There is a very serious autoimmune disease called autoimmune lymphoproliferative syndrome. It’s a genetic disease. We showed in, a mouse model a couple of years ago that, sokolitinib was extremely effective in this mouse model. There is a human equivalent of the mouse genetic defect. It’s a disease that children are born with and they start to get sick when they’re about two years old.
Lymphadenopathy and a lot of autoimmune problems. There are no good treatments for ALPs. It’s unusual disease. There are about 2,500 patients or cases in The U. S.
They can live into their 30s, 40s and 50s, but have a lot of problems with infection, lymphadenopathy, anemia and cytopenias, etcetera. So we now have a trial going on at the NIH where we’re looking at patients who are age 16 and older because we can’t go right to children yet. And, this could be, really, the first, effective or useful drug. Currently these patients get cyclophosphamide and steroids and, and, sirolimus, other chemotherapy type agents to control their disease. So milestones coming up listed here really quickly.

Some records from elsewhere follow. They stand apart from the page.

## Reaction sequence 9
1) (GlcNAc)3 (Man)5 (Asn)1 <=> (GlcNAc)3 (Man)3 (Asn)1. G00013 + 2 H2O <=> G00014 + 2 alpha-D-Mannose (R05984, EC 3.2.1.114). Catalysed by alpha-mannosidase II: MAN2A2 (141469900), MAN2A1 (141477018).
2) (GlcNAc)3 (Man)3 (Asn)1 <=> (GlcNAc)4 (Man)3 (Asn)1. UDP-N-acetyl-D-glucosamine + G00014 <=> UDP + G00015 (R05985, EC 2.4.1.143). Catalysed by alpha-1,6-mannosyl-glycoprotein beta-1,2-N-acetylglucosaminyltransferase: MGAT2 (141465983).
3) (GlcNAc)4 (Man)3 (Asn)1 <=> (GlcNAc)5 (Man)3 (Asn)1. UDP-N-acetyl-D-glucosamine + G00015 <=> UDP + G00019 (R05986, EC 2.4.1.144). Catalysed by beta-1,4-mannosyl-glycoprotein beta-1,4-N-acetylglucosaminyltransferase: MGAT3 (141479693).
4) From the product of step 2: (GlcNAc)4 (Man)3 (Asn)1 <=> (GlcNAc)5 (Man)3 (Asn)1. UDP-N-acetyl-D-glucosamine + G00015 <=> UDP + G00020 (R05987, EC 2.4.1.145). Catalysed by alpha-1,3-mannosylglycoprotein beta-1,4-N-acetylglucosaminyltransferase A/B: MGAT4D (141469293), MGAT4B (141469725), MGAT4A (141479728).
5) (GlcNAc)5 (Man)3 (Asn)1 <=> (GlcNAc)6 (Man)3 (Asn)1. UDP-N-acetyl-D-glucosamine + G00020 <=> UDP + G00021 (R05991, EC 2.4.1.155). Catalysed by mannosyl alpha-1,6-glycoprotein beta-1,6-N-acetyl-glucosaminyltransferase, isozyme B: MGAT5B (141472850).
6) (GlcNAc)6 (Man)3 (Asn)1 <=> (GlcNAc)7 (Man)3 (Asn)1. UDP-N-acetyl-D-glucosamine + G00021 <=> UDP + G00022 (R05992, EC 2.4.1.201). Catalysed by alpha-1,3-mannosylglycoprotein beta-1,4-N-acetylglucosaminyltransferase C: 141475197, MGAT4C (141479526).
7) From the product of step 2: (GlcNAc)4 (Man)3 (Asn)1 <=> Core fucose. GDP-L-fucose + G00015 <=> GDP + Core fucose (R05988, EC 2.4.1.68). Catalysed by glycoprotein 6-alpha-L-fucosyltransferase: FUT8 (141465603).
8) Core fucose <=> (Gal)2 (GlcNAc)4 (LFuc)1 (Man)3 (Asn)1. 2 UDP-D-galactose + Core fucose <=> 2 UDP + G00017 (R05989, EC 2.4.1.38). Catalysed by beta-1,4-galactosyltransferase 1: B4GALT1 (141476994); beta-1,4-galactosyltransferase 2: B4GALT2 (141467153); beta-1,4-galactosyltransferase 3: B4GALT3 (141465119).
9) (Gal)2 (GlcNAc)4 (LFuc)1 (Man)3 (Asn)1 <=> DS 3. Reaction R05990. No gene of this genome is placed on this step.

Atopic dermatitis cohort two data, we’ve already completed the, ALPS Phase II trial initiation, atopic dermatitis data at the Society of Investigative Dermatology, meaning cohort one, two and three. Not sure we’re going to need to do four. Full data set with much longer follow-up later in the year, third quarter. Solid tumor studies starting. I didn’t really talk about that in the third quarter and a phase two trial starting later this year.
With that, I want to thank everyone for their attention. And again, these slides are up on our website. And, be happy to take any questions if we have time, Arabella or
Arabella, Analyst, H. C. Wainwright: other. Hi, Richard. Thank you so much for the great presentation. Unfortunately, I don’t think we have time for questions.
Richard Miller, CEO, Corvus Pharmaceuticals: Okay. That’s fine.
Arabella, Analyst, H. C. Wainwright: But we really appreciate the time and effort it takes. So thank you from the team.
Richard Miller, CEO, Corvus Pharmaceuticals: Alright. Thanks again. Bye, guys.